Rozdział 42

318 28 37
                                    

   KOLEJNE DNI MIJAŁY spokojnie i Charlie z dużo większym zapałem zabrała się za sprzątanie Grimmauld Place. Długie godziny, spędzone po części na wyrzucaniu znienawidzonych pamiątek rodzinnych Syriusza, a po części na rozmowach z Viv i bliźniakami stały się dużo bardziej przyjemne, jak gdyby nocne posiedzenie u Freda i George'a wieczorem po odbahankowywaniu salonu zdjęło jej ogromny ciężar z piersi.

   Bo — Charlie musiała przed sobą przyznać — rzeczywiście tak było. Już od jakiegoś czasu chciała powiedzieć o swojej aseksualności bliźniakom, więc gdy tylko jej się to udało, poczuła niesamowitą ulgę. Tym bardziej biorąc pod uwagę, jaka była ich reakcja; potraktowali to jak coś zupełnie zwyczajnego, więc naprawdę nie mogła liczyć na nic lepszego.

   Z ulgą też zauważyła, że póki co nie miała kolejnych koszmarów. Ten ostatni, ze śmiercią jej i Cedrika, mimo że był najgorszy z wszystkich dotychczasowych snów, jak na razie nie miał godnego — ani żadnego, na szczęście — następcy. Nie powstrzymywało jej to jednak od rozmawiania długo w noc z Viv i z bliźniakami, mimowolnie próbując jak najbardziej odsunąć od siebie moment zaśnięcia. Ten strach może i był nieco irracjonalny, ale sposób radzenia sobie z nim uważała za całkiem przyjemny; z przyjaciółmi mogła spędzać całe godziny nawet i bez takiej wymówki.

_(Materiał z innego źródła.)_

L-serine biosynthesis in Helopsaltes ochotensis

Class: Amino-acid biosynthesis. Proteins placed by automatic annotation (unreviewed entries).

Sub-pathway: L-serine from 3-phospho-D-glycerate
Step 1 of 3: phosphoglycerate dehydrogenase (EC 1.1.1.95). Genes: Phgdh (LOCOCH_R07413, A0A7L1RCJ7)
  (2R)-3-phosphoglycerate + NAD(+) = 3-phosphooxypyruvate + NADH + H(+) [RHEA:12641]
Step 2 of 3: phosphoserine transaminase (EC 2.6.1.52). Genes: Psat1 (LOCOCH_R02833, A0A7L1S4L1)
  O-phospho-L-serine + 2-oxoglutarate = 3-phosphooxypyruvate + L-glutamate [RHEA:14329]
Step 3 of 3: phosphoserine phosphatase (EC 3.1.3.3). Genes: Psph (LOCOCH_R08374, A0A7L1SDD2)
  O-phospho-L-serine + H2O = L-serine + phosphate [RHEA:21208]
  O-phospho-D-serine + H2O = D-serine + phosphate [RHEA:24873]
L-serine biosynthesis in Actinokineospora bangkokensis

Class: Amino-acid biosynthesis. Proteins placed by automatic annotation (unreviewed entries).

Sub-pathway: L-serine from 3-phospho-D-glycerate
Step 1 of 3: phosphoglycerate dehydrogenase (EC 1.1.1.95); 2-oxoglutarate reductase (EC 1.1.1.399). Genes: BJP25_25970 (A0A1Q9LHW5)
  (2R)-3-phosphoglycerate + NAD(+) = 3-phosphooxypyruvate + NADH + H(+) [RHEA:12641]
  (R)-2-hydroxyglutarate + NAD(+) = 2-oxoglutarate + NADH + H(+) [RHEA:49612]
Step 2 of 3: phosphoserine transaminase (EC 2.6.1.52). Genes: serC (BJP25_02435, A0A1Q9LCZ0)
  O-phospho-L-serine + 2-oxoglutarate = 3-phosphooxypyruvate + L-glutamate [RHEA:14329]
  4-(phosphooxy)-L-threonine + 2-oxoglutarate = (R)-3-hydroxy-2-oxo-4-phosphooxybutanoate + L-glutamate [RHEA:16573]
Step 3 of 3: phosphoserine phosphatase (EC 3.1.3.3). Genes: BJP25_05050 (A0A1Q9LBQ2)
  O-phospho-L-serine + H2O = L-serine + phosphate [RHEA:21208]
  O-phospho-D-serine + H2O = D-serine + phosphate [RHEA:24873]
L-serine biosynthesis in Mitsuokella jalaludinii

Class: Amino-acid biosynthesis. Proteins placed by automatic annotation (unreviewed entries).

Sub-pathway: L-serine from 3-phospho-D-glycerate
Step 1 of 3: phosphoglycerate dehydrogenase (EC 1.1.1.95); 2-oxoglutarate reductase (EC 1.1.1.399). Genes: serA (ERS852385_00188, A0A173WFK8)
  (2R)-3-phosphoglycerate + NAD(+) = 3-phosphooxypyruvate + NADH + H(+) [RHEA:12641]
  (R)-2-hydroxyglutarate + NAD(+) = 2-oxoglutarate + NADH + H(+) [RHEA:49612]
Step 2 of 3: phosphoserine transaminase (EC 2.6.1.52). Genes: serC (ERS852385_00186, A0A173WFJ0)
  O-phospho-L-serine + 2-oxoglutarate = 3-phosphooxypyruvate + L-glutamate [RHEA:14329]
  4-(phosphooxy)-L-threonine + 2-oxoglutarate = (R)-3-hydroxy-2-oxo-4-phosphooxybutanoate + L-glutamate [RHEA:16573]
L-serine biosynthesis in Micromonospora taraxaci

Class: Amino-acid biosynthesis. Proteins placed by automatic annotation (unreviewed entries).

Sub-pathway: L-serine from 3-phospho-D-glycerate
Step 1 of 3: phosphoglycerate dehydrogenase (EC 1.1.1.95); 2-oxoglutarate reductase (EC 1.1.1.399). Genes: FHU34_115607 (A0A561W8P4)
  (2R)-3-phosphoglycerate + NAD(+) = 3-phosphooxypyruvate + NADH + H(+) [RHEA:12641]
  (R)-2-hydroxyglutarate + NAD(+) = 2-oxoglutarate + NADH + H(+) [RHEA:49612]
Step 2 of 3: phosphoserine transaminase (EC 2.6.1.52). Genes: FHU34_12209 (A0A561VDS9)
  O-phospho-L-serine + 2-oxoglutarate = 3-phosphooxypyruvate + L-glutamate [RHEA:14329]
  4-(phosphooxy)-L-threonine + 2-oxoglutarate = (R)-3-hydroxy-2-oxo-4-phosphooxybutanoate + L-glutamate [RHEA:16573]
[Further reactions]
  Choline => Acetylcholine. Acetyl-CoA + Choline <=> CoA + Acetylcholine (R01023, EC 2.3.1.6). Catalysed by choline O-acetyltransferase: CHAT (136136157).
  Acetylcholine => Choline. Acetylcholine + H2O <=> Choline + Acetate (R01026, EC 3.1.1.7). Catalysed by acetylcholinesterase: ACHE (136134788).
  Choline phosphate => Choline. Choline phosphate + H2O <=> Choline + Orthophosphate (R06871, EC 3.1.3.75). Catalysed by phosphoethanolamine/phosphocholine phosphatase: PHOSPHO1 (136138882).
  Phosphatidylcholine => Phosphatidate. Phosphatidylcholine + H2O <=> Phosphatidate + Choline (R01310, EC 3.1.4.4). Catalysed by phospholipase D1/2: PLD1 (136122919), PLD2 (136138663); phospholipase D3/4: PLD4 (136117896), PLD3 (136140376).
  Phosphatidate => 1,2-Diacyl-sn-glycerol. Phosphatidate + H2O <=> 1,2-Diacyl-sn-glycerol + Orthophosphate (R02239, EC 3.1.3.4). Catalysed by phospholipid phosphatase: PLPP1 (136120063), PLPP2 (136120630), PLPP3 (136122894); phosphatidate phosphatase LPIN: LPIN2 (136132571), LPIN1 (136133732), LPIN3 (136135746); diacylglycerol diphosphate phosphatase / phosphatidate phosphatase: PLPP4 (136136175), PLPP5 (136141667).
  1,2-Diacyl-sn-glycerol => Phosphatidate. ATP + 1,2-Diacyl-sn-glycerol <=> ADP + Phosphatidate (R02240, EC 2.7.1.107). Catalysed by diacylglycerol kinase (ATP): DGKG (136122598), DGKQ (136123685), DGKD (136125329), DGKZ (136126672), DGKB (136128297), DGKI (136128550), DGKA (136130764), DGKH (136137447), DGKE (136139096), DGKK (136142944).
  Phosphatidylcholine => 1-Acyl-sn-glycero-3-phosphocholine. Phosphatidylcholine + H2O <=> 1-Acyl-sn-glycero-3-phosphocholine + Fatty acid (R01315, EC 3.1.1.4). Catalysed by secretory phospholipase A2: PLA2G2D (136120171), 136120182, PLA2G5 (136120590), PLA2G2F (136120663), PLA2G2C (136120734), PLA2G12A (136123823), PLA2G1B (136133021), PLA2G3 (136133125), 136135304, PLA2G12B (136136431); phospholipase B1, membrane-associated: PLB1 (136133601); cytosolic phospholipase A2: PLA2G4E (136118446), PLA2G4B (136118837), PLA2G4F (136119324), PLA2G4D (136119325), PLA2G4A (136121624); calcium-independent phospholipase A2: PLA2G6 (136130445); HRAS-like suppressor 3: 136126724.
  1-Acyl-sn-glycero-3-phosphocholine => Phosphatidylcholine. Acyl-CoA + 1-Acyl-sn-glycero-3-phosphocholine <=> CoA + Phosphatidylcholine (R01318, EC 2.3.1.23). Catalysed by lysophosphatidylcholine acyltransferase / lyso-PAF acetyltransferase: LPCAT1 (136120761), 136131943, LPCAT2 (136140876); lysophospholipid acyltransferase: LPCAT4 (136118058); lysophospholipid acyltransferase 5: LPCAT3 (136130423).
  Phosphatidylcholine => 2-Acyl-sn-glycero-3-phosphocholine. Phosphatidylcholine + H2O <=> 2-Acyl-sn-glycero-3-phosphocholine + Fatty acid (R01316, EC 3.1.1.32). Catalysed by HRAS-like suppressor 3: 136126724.
  Phosphatidylcholine => 1-Acyl-sn-glycero-3-phosphocholine. Phosphatidylcholine + Sterol <=> 1-Acyl-sn-glycero-3-phosphocholine + Steryl ester (R02114, EC 2.3.1.43). Catalysed by lecithin-cholesterol acyltransferase: LCAT (136141404).
  1-Acyl-sn-glycero-3-phosphocholine => sn-Glycero-3-phosphocholine. 1-Acyl-sn-glycero-3-phosphocholine + H2O <=> sn-Glycero-3-phosphocholine + Fatty acid (R02746, EC 3.1.1.5). Catalysed by lysophospholipase III: PLA2G15 (136140775); phospholipase B1, membrane-associated: PLB1; lysophospholipid hydrolase: PNPLA6 (136120904).
  sn-Glycero-3-phosphocholine => sn-Glycerol 3-phosphate + Choline. sn-Glycero-3-phosphocholine + H2O <=> Choline + sn-Glycerol 3-phosphate (R01030, EC 3.1.4.2). Catalysed by glycerophosphocholine phosphodiesterase GPCPD1: GPCPD1 (136134957); glycerophosphocholine phosphodiesterase: GDPD5 (136126806).
  sn-Glycerol 3-phosphate <=> Glycerone phosphate. sn-Glycerol 3-phosphate + NAD+ <=> Glycerone phosphate + NADH + H+ (R00842, EC 1.1.1.8). Catalysed by glycerol-3-phosphate dehydrogenase (NAD+): GPD1L (136129290), GPD1 (136130969), 136132211.
  Glycerone phosphate => Acylglycerone phosphate. Acyl-CoA + Glycerone phosphate <=> CoA + Acylglycerone phosphate (R01013, EC 2.3.1.42). Catalysed by glyceronephosphate O-acyltransferase: GNPAT (136135897).
  1-Acyl-sn-glycerol 3-phosphate => Phosphatidate. Phosphatidate + CoA <=> 1-Acyl-sn-glycerol 3-phosphate + Acyl-CoA (R02241, EC 2.3.1.51). Catalysed by lysophosphatidate acyltransferase: AGPAT2 (136124692), AGPAT1 (136129255); lysocardiolipin and lysophospholipid acyltransferase: LCLAT1 (136133802); lysophospholipid acyltransferase 1/2: MBOAT1 (136129422), MBOAT2 (136133848); lysophosphatidic acid acyltransferase / lysophosphatidylinositol acyltransferase: AGPAT3 (136122223), AGPAT4 (136131764); lysophosphatidiate acyltransferase: AGPAT5 (136141848).
  sn-Glycerol 3-phosphate <=> Glycerone phosphate. sn-Glycerol 3-phosphate + FAD <=> Glycerone phosphate + FADH2 (R00848, EC 1.1.5.3). Catalysed by glycerol-3-phosphate dehydrogenase: GPD2 (136125485).
  sn-Glycerol 3-phosphate => 1-Acyl-sn-glycerol 3-phosphate. sn-Glycerol 3-phosphate + Acyl-CoA <=> 1-Acyl-sn-glycerol 3-phosphate + CoA (R00851, EC 2.3.1.15). Catalysed by glycerol-3-phosphate O-acyltransferase 1/2: 136133650, GPAM (136135923).
  CDP-glycerol => sn-Glycerol 3-phosphate. CDP-glycerol + H2O <=> CMP + sn-Glycerol 3-phosphate (R00855, EC 3.6.1.16). Catalysed by manganese-dependent ADP-ribose/CDP-alcohol diphosphatase: ADPRM (136138745).
  Phosphatidylcholine => Phosphatidylserine. Phosphatidylcholine + L-Serine <=> Phosphatidylserine + Choline (R07377). Catalysed by phosphatidylserine synthase 1: PTDSS1 (136136974).
  Phosphatidylserine => 2-Acyl-sn-glycero-3-phosphoserine. Phosphatidylserine + H2O <=> 2-Acyl-sn-glycero-3-phosphoserine + Fatty acid (R04034, EC 3.1.1.111, 3.1.1.32). Catalysed by phosphatidylserine sn-1 acylhydrolase: PLA1A (136122430); HRAS-like suppressor 3: 136126724.
  2-Acyl-sn-glycero-3-phosphocholine => sn-Glycero-3-phosphocholine. 2-Acyl-sn-glycero-3-phosphocholine + H2O <=> sn-Glycero-3-phosphocholine + Fatty acid (R02747, EC 3.1.1.5). Catalysed by lysophospholipase II: LYPLA2 (136137101); phospholipase B1, membrane-associated: PLB1; lysophospholipid hydrolase: PNPLA6.
  Phosphatidylethanolamine => Phosphatidate. Phosphatidylethanolamine + H2O <=> Ethanolamine + Phosphatidate (R02051, EC 3.1.4.4). Catalysed by phospholipase D1/2: PLD1, PLD2; phospholipase D3/4: PLD4, PLD3.
  Phosphatidylethanolamine => Ethanolamine phosphate + 1,2-Diacyl-sn-glycerol. Phosphatidylethanolamine + H2O <=> 1,2-Diacyl-sn-glycerol + Ethanolamine phosphate (R02052, EC 3.1.4.62). Catalysed by sphingomyelin synthase / ceramide phosphoethanolamine synthase / phosphatidylethanolamine phospholipase C: SGMS2 (136123527), SGMS1 (136136184); ceramide phosphoethanolamine synthase / phosphatidylethanolamine phospholipase C: SAMD8 (136136586).
  Ethanolamine phosphate => Acetaldehyde. Ethanolamine phosphate + H2O <=> Acetaldehyde + Ammonia + Orthophosphate (R00748, EC 4.2.3.2). Catalysed by ethanolamine-phosphate phospho-lyase: ETNPPL (136123391).
  Ethanolamine phosphate => Ethanolamine. Ethanolamine phosphate + H2O <=> Ethanolamine + Orthophosphate (R06870, EC 3.1.3.75). Catalysed by phosphoethanolamine/phosphocholine phosphatase: PHOSPHO1.
  Phosphatidylethanolamine => 1-Acyl-sn-glycero-3-phosphoethanolamine. Phosphatidylethanolamine + H2O <=> 1-Acyl-sn-glycero-3-phosphoethanolamine + Fatty acid (R02053, EC 3.1.1.4). Catalysed by secretory phospholipase A2: PLA2G2D, 136120182, PLA2G5, PLA2G2F, PLA2G2C, PLA2G12A, PLA2G1B, PLA2G3, 136135304, PLA2G12B; phospholipase B1, membrane-associated: PLB1; cytosolic phospholipase A2: PLA2G4E, PLA2G4B, PLA2G4F, PLA2G4D, PLA2G4A; calcium-independent phospholipase A2: PLA2G6; HRAS-like suppressor 3: 136126724.
  1-Acyl-sn-glycero-3-phosphoethanolamine => sn-Glycero-3-phosphoethanolamine. 1-Acyl-sn-glycero-3-phosphoethanolamine + H2O <=> Fatty acid + sn-Glycero-3-phosphoethanolamine (R03416, EC 3.1.1.5). Catalysed by phospholipase B1, membrane-associated: PLB1; lysophospholipid hydrolase: PNPLA6.
  sn-Glycero-3-phosphoethanolamine => Ethanolamine + sn-Glycerol 3-phosphate. sn-Glycero-3-phosphoethanolamine + H2O <=> Ethanolamine + sn-Glycerol 3-phosphate (R01470, EC 3.1.4.2). Catalysed by glycerophosphocholine phosphodiesterase GPCPD1: GPCPD1; glycerophosphocholine phosphodiesterase: GDPD5.
  1-Acyl-sn-glycero-3-phosphoethanolamine => Phosphatidylethanolamine. Phosphatidylethanolamine + CoA <=> 1-Acyl-sn-glycero-3-phosphoethanolamine + Acyl-CoA (R04480, EC 2.3.1.23). Catalysed by lysophospholipid acyltransferase: LPCAT4; lysophospholipid acyltransferase 5: LPCAT3; lysophospholipid acyltransferase 1/2: MBOAT1, MBOAT2.
  Phosphatidylethanolamine => 2-Acyl-sn-glycero-3-phosphoethanolamine. Phosphatidylethanolamine + H2O <=> 2-Acyl-sn-glycero-3-phosphoethanolamine + Fatty acid (R02054, EC 3.1.1.32). Catalysed by HRAS-like suppressor 3: 136126724.
  2-Acyl-sn-glycero-3-phosphoethanolamine => sn-Glycero-3-phosphoethanolamine. 2-Acyl-sn-glycero-3-phosphoethanolamine + H2O <=> Fatty acid + sn-Glycero-3-phosphoethanolamine (R03417, EC 3.1.1.5). Catalysed by lysophospholipase II: LYPLA2; phospholipase B1, membrane-associated: PLB1; lysophospholipid hydrolase: PNPLA6.
  Phosphatidylethanolamine => Phosphatidylserine. Phosphatidylethanolamine + L-Serine <=> Phosphatidylserine + Ethanolamine (R07376, EC 2.7.8.29). Catalysed by phosphatidylserine synthase 2: PTDSS2 (136127090).
  CDP-diacylglycerol => Phosphatidylglycerophosphate. CDP-diacylglycerol + sn-Glycerol 3-phosphate <=> CMP + Phosphatidylglycerophosphate (R01801, EC 2.7.8.5). Catalysed by CDP-diacylglycerol---glycerol-3-phosphate 3-phosphatidyltransferase: PGS1 (136138051).
  CDP-diacylglycerol + Phosphatidylglycerol => Cardiolipin. Phosphatidylglycerol + CDP-diacylglycerol <=> Cardiolipin + CMP (R02030, EC 2.7.8.41). Catalysed by cardiolipin synthase (CMP-forming): CRLS1 (136134980).
  Monolysocardiolipin => Cardiolipin. Acyl-CoA + Monolysocardiolipin <=> CoA + Cardiolipin (R09037, EC 2.3.1.-). Catalysed by monolysocardiolipin acyltransferase: TAFAZZIN (136142580); lysocardiolipin and lysophospholipid acyltransferase: LCLAT1.
  CDP-diacylglycerol => 1-Phosphatidyl-D-myo-inositol. CDP-diacylglycerol + myo-Inositol <=> CMP + 1-Phosphatidyl-D-myo-inositol (R01802, EC 2.7.8.11). Catalysed by CDP-diacylglycerol--inositol 3-phosphatidyltransferase: 136132091, CDIPT (136134606).
  1-Acylglycerophosphoinositol => 1-Phosphatidyl-D-myo-inositol. Acyl-CoA + 1-Acylglycerophosphoinositol <=> CoA + 1-Phosphatidyl-D-myo-inositol (R09034, EC 2.3.1.-). Catalysed by lysocardiolipin and lysophospholipid acyltransferase: LCLAT1; lysophospholipid acyltransferase 7: MBOAT7 (136141468); lysophosphatidic acid acyltransferase / lysophosphatidylinositol acyltransferase: AGPAT3, AGPAT4.
  1-Acyl-sn-glycero-3-phosphoserine => Phosphatidylserine. Acyl-CoA + 1-Acyl-sn-glycero-3-phosphoserine <=> CoA + Phosphatidylserine (R09035, EC 2.3.1.-). Catalysed by lysophospholipid acyltransferase: LPCAT4; lysophospholipid acyltransferase 5: LPCAT3; lysophospholipid acyltransferase 1/2: MBOAT1, MBOAT2.
  1-Acyl-sn-glycero-3-phosphoglycerol => Phosphatidylglycerol. Acyl-CoA + 1-Acyl-sn-glycero-3-phosphoglycerol <=> CoA + Phosphatidylglycerol (R09036, EC 2.3.1.-). Catalysed by lysophosphatidylcholine acyltransferase / lyso-PAF acetyltransferase: LPCAT1, 136131943, LPCAT2; lysophospholipid acyltransferase: LPCAT4; lysocardiolipin and lysophospholipid acyltransferase: LCLAT1; lysophosphatidylglycerol acyltransferase 1: LPGAT1 (136134786).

   Wyrwaniem z tej sielanki okazał się być proces Harry'ego, którym wszyscy lokatorzy domu Blacków zaczęli się denerwować jeszcze na kilka dni przed samym wydarzeniem. Atak dementorów i groźba wyrzucenia z Hogwartu, nawet mimo tego, że jej osobiście nie dotyczyły, sprawiły, że Charlie zaczęła szczerze współczuć Wybrańcowi — a to nie zdarzyło jej się jeszcze prawie nigdy. Zagaiła też raz czy dwa rozmowę, chcąc go podnieść na duchu i odwrócić uwagę od nadchodzącej rozprawy; wszystko wychodziło jednak tak niezręcznie, że musiały ją ratować Hermiona i Ginny, które z Harrym dogadywały się zdecydowanie lepiej niż Charlie.

   — Wszystko będzie dobrze — powiedziała mu jednak w dzień procesu, kiedy opuszczał dom w najbardziej wyjściowym ubraniu, jakie tylko udało się mu znaleźć.

   Uśmiechnął się do niej niemrawo, po czym zostało na niego rzucone zaklęcie kameleona i wyszedł w towarzystwie pana Weasley'a.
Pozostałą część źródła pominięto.